Set down the lines of the data exactly, starting at the first and stopping after the line containing "Caption: Supplementary Table S4".
━━━ Data segment
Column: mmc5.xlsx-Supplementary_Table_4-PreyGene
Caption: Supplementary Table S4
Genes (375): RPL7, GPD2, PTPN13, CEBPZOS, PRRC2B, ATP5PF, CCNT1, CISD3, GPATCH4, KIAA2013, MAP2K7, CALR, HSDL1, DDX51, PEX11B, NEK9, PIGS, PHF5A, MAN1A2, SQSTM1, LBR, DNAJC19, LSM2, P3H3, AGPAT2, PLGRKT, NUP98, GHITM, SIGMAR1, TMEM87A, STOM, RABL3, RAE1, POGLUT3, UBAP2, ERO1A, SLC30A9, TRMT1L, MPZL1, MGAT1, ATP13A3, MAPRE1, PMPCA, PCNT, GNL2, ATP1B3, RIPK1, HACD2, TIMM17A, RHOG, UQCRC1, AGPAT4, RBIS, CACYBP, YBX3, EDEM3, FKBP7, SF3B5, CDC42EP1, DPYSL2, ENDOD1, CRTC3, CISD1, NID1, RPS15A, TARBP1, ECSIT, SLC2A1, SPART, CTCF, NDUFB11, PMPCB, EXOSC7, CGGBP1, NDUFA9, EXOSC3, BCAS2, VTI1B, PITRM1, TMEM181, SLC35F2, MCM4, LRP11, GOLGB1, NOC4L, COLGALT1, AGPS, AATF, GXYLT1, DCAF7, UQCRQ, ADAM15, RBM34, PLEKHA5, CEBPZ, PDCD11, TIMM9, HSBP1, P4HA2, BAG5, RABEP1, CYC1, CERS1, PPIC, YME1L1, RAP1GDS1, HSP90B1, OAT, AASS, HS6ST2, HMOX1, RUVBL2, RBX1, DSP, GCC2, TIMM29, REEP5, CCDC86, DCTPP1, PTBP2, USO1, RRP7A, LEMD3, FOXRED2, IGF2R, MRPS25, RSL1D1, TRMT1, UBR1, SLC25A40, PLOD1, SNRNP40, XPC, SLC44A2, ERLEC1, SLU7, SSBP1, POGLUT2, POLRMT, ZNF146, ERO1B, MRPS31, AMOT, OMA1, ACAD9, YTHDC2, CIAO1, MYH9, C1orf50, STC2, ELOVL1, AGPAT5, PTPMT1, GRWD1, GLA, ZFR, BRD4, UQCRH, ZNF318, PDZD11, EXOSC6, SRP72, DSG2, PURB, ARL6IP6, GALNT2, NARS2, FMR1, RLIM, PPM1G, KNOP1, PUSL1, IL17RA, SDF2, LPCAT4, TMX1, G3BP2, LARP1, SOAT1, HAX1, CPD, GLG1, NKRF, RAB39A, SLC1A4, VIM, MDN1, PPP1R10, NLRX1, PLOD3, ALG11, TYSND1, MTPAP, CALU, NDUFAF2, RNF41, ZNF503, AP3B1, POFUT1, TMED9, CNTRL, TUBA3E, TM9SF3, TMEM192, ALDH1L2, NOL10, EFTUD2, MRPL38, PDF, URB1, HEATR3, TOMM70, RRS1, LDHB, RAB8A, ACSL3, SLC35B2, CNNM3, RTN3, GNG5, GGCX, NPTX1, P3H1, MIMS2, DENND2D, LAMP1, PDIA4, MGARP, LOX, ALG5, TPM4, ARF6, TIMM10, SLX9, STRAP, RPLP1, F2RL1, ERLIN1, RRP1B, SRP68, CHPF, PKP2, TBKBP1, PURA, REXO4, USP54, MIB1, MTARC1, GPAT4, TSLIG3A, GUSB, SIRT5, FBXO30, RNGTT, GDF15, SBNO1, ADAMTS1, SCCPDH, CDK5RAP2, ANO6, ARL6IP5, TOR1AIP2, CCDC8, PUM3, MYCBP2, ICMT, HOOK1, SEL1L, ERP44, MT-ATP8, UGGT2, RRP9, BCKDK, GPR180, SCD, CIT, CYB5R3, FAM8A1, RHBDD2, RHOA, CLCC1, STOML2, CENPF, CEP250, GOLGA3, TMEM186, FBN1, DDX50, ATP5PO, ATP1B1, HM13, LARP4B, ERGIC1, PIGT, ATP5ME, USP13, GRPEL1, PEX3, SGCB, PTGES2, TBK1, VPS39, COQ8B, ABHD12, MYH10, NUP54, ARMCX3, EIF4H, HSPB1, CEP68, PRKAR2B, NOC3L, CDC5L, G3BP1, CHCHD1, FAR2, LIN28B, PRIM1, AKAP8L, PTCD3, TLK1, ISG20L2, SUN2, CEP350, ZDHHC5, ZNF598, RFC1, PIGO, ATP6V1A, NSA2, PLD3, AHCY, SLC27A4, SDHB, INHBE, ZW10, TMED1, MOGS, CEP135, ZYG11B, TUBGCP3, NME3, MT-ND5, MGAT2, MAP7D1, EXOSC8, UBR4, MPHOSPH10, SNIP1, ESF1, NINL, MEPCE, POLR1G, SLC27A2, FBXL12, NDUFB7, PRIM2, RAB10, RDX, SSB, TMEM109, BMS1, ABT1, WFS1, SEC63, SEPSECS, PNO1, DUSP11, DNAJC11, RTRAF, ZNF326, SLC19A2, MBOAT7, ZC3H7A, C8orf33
━━━━━━
> _Response_
Column: mmc5.xlsx-Supplementary_Table_4-PreyGene
Caption: Supplementary Table S4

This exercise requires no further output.